→ **Exercise objective**: From the records below, output exactly the lines running from the line containing "(2) N6-(1,2-Dicarboxyethyl)-AMP =>" through the line containing "(3) AMP => ADP.", and no others.
*** Given entries Section Begins ***
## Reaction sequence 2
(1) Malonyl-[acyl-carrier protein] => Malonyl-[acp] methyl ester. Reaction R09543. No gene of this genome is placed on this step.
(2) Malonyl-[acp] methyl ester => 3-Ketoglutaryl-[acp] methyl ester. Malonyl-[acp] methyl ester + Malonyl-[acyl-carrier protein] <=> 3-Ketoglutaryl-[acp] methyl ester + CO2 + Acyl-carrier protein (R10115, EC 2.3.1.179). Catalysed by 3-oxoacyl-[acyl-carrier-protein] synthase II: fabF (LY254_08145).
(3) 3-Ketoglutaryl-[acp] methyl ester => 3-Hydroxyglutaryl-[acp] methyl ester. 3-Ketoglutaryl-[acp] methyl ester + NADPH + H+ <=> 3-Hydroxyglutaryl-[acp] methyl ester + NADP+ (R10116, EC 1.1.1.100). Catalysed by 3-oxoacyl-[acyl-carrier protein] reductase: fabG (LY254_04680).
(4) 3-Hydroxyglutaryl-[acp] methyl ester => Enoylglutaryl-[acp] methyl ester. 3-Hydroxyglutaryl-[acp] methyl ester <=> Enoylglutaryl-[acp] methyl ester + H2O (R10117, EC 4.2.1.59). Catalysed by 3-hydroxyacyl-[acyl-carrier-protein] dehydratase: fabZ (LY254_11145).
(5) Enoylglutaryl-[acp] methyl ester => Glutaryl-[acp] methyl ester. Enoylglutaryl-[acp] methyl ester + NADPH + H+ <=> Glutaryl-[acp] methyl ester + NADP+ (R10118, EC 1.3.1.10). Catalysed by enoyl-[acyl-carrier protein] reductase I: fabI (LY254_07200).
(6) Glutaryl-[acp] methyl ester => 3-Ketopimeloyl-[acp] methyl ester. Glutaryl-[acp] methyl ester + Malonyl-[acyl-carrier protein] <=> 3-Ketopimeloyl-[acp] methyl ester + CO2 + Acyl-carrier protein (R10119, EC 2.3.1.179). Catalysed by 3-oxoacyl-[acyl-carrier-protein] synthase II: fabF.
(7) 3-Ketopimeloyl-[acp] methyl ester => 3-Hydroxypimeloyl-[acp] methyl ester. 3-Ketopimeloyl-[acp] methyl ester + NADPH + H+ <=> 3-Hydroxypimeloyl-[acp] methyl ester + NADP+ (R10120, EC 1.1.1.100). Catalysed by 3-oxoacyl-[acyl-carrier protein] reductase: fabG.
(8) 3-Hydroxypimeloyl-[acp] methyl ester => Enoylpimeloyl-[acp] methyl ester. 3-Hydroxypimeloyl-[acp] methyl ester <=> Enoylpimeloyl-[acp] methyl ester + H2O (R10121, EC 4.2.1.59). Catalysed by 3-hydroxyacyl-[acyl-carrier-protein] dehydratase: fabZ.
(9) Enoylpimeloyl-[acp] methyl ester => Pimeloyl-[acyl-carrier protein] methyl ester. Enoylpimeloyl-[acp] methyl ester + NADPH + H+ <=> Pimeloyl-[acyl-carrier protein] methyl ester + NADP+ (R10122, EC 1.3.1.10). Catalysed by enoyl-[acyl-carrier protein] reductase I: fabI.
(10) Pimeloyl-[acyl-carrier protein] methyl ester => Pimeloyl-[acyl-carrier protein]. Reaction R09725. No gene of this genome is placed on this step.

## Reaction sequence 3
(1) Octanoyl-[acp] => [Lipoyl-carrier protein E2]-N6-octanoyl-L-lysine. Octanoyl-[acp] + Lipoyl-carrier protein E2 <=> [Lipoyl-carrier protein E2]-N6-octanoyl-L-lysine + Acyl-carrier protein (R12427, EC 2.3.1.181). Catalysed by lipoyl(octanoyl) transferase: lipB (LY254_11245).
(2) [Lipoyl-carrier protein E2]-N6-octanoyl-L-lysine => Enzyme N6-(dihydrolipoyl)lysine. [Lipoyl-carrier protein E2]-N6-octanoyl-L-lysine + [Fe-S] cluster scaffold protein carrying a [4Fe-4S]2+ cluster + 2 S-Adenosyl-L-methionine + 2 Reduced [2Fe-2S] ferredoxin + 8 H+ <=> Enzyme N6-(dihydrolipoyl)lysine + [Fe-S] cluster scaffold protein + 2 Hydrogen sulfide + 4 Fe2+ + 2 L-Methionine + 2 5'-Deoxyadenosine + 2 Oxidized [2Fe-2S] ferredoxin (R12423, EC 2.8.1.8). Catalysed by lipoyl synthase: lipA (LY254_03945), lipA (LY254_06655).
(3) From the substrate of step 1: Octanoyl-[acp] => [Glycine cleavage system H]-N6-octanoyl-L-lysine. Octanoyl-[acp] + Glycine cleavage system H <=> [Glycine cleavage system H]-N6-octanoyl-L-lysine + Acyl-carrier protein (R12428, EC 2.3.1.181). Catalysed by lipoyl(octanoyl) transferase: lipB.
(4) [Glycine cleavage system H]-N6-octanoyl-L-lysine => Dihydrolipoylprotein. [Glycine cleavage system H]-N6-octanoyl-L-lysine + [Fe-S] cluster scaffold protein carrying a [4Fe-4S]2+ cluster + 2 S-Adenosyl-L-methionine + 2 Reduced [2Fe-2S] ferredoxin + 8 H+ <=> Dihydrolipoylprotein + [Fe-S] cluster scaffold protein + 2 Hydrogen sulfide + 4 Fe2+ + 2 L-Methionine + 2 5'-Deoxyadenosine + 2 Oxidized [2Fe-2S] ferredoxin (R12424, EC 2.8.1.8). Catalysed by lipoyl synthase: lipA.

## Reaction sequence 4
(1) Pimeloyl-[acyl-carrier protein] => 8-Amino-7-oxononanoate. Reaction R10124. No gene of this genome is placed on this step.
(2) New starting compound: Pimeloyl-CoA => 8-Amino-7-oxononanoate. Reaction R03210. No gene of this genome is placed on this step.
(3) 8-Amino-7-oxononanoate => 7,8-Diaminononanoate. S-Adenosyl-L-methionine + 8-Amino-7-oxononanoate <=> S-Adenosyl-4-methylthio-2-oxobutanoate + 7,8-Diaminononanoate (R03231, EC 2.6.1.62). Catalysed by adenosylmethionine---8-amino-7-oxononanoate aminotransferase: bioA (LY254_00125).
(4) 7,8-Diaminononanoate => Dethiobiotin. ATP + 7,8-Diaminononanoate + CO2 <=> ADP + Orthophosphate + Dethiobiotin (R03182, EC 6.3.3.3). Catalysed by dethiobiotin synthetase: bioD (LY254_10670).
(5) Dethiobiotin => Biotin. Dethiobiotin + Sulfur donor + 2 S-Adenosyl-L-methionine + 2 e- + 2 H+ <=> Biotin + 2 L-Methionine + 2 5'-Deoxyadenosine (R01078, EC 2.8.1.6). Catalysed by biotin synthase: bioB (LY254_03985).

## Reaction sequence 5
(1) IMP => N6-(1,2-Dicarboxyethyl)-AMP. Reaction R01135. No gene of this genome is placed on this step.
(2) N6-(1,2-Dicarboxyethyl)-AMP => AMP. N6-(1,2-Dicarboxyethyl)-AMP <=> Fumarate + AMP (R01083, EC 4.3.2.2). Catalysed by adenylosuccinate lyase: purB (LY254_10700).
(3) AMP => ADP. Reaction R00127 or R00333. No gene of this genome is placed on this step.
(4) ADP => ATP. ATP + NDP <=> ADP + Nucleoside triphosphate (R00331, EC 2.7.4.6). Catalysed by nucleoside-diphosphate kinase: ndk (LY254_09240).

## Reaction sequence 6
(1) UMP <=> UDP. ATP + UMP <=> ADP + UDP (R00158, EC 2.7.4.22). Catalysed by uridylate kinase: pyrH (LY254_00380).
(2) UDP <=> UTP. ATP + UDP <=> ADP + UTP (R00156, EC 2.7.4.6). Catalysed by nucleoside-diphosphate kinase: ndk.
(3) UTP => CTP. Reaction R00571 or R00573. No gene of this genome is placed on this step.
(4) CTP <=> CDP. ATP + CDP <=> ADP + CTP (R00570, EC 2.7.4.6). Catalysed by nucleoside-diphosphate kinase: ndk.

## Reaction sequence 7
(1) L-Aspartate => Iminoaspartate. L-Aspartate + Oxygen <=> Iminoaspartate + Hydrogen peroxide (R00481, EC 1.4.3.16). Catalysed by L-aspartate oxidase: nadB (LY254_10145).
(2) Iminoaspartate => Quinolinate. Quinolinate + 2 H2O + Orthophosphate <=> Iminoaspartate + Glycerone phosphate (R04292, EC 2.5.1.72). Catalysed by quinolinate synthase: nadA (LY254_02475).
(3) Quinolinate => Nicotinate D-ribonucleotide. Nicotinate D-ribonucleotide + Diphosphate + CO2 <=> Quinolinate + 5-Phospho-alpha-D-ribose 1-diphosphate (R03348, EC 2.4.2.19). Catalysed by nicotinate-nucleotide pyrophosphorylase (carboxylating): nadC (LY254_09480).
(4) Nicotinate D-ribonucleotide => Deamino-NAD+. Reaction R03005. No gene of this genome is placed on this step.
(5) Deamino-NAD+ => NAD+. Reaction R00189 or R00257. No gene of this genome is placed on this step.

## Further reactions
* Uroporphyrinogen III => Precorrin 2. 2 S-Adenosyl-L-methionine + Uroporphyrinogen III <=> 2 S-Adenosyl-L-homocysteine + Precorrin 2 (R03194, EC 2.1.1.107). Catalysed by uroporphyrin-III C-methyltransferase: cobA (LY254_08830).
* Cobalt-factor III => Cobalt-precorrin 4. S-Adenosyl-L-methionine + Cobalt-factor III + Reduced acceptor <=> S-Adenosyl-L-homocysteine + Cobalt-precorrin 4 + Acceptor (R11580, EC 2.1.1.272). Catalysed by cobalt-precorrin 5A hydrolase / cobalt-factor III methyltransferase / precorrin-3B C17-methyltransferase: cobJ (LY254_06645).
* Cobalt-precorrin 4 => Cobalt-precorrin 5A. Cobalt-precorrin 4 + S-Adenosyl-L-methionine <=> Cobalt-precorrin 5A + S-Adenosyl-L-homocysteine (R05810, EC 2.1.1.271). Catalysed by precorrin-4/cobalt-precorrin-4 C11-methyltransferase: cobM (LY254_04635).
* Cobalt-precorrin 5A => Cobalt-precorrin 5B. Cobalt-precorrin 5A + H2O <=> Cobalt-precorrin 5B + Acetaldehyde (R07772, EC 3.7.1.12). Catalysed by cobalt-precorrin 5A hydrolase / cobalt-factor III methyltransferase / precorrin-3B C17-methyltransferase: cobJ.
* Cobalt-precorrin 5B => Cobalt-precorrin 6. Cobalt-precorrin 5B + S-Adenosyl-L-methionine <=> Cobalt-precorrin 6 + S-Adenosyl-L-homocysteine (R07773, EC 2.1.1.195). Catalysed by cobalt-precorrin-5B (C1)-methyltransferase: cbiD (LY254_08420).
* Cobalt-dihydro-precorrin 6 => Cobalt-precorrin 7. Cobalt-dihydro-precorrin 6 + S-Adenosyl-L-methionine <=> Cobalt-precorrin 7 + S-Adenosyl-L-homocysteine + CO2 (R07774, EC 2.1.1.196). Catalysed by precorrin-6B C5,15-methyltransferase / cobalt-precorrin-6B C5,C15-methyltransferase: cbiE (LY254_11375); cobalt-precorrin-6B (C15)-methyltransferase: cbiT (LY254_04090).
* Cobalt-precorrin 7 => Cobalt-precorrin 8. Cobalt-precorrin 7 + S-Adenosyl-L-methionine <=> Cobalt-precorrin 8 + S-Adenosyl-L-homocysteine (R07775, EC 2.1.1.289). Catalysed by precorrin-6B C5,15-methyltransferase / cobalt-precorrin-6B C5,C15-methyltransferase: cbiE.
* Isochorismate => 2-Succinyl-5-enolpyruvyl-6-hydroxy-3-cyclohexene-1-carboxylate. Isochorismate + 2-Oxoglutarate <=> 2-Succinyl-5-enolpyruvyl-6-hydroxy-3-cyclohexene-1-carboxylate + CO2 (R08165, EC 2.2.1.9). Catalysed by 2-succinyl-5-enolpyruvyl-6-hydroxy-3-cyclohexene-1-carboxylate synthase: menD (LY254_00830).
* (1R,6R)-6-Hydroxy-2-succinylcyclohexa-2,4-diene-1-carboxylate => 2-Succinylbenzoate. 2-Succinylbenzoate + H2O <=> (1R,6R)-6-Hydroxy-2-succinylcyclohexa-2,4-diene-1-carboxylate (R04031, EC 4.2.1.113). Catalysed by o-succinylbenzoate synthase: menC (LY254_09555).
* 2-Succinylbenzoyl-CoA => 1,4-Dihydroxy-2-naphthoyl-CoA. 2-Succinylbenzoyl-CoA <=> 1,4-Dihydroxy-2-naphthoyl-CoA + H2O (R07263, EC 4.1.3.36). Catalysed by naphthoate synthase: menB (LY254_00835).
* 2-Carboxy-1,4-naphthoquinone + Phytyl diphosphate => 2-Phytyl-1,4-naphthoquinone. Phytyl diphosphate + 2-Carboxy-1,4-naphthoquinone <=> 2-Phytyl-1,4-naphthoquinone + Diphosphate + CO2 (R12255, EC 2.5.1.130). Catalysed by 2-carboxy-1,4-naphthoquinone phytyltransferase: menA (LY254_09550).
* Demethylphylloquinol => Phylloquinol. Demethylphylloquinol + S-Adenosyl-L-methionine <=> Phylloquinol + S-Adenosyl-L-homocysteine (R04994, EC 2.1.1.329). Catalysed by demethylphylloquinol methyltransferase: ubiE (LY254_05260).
*** Given entries Section Ends ***
→ **Result of the exercise**:
(2) N6-(1,2-Dicarboxyethyl)-AMP => AMP. N6-(1,2-Dicarboxyethyl)-AMP <=> Fumarate + AMP (R01083, EC 4.3.2.2). Catalysed by adenylosuccinate lyase: purB (LY254_10700).
(3) AMP => ADP. Reaction R00127 or R00333. No gene of this genome is placed on this step.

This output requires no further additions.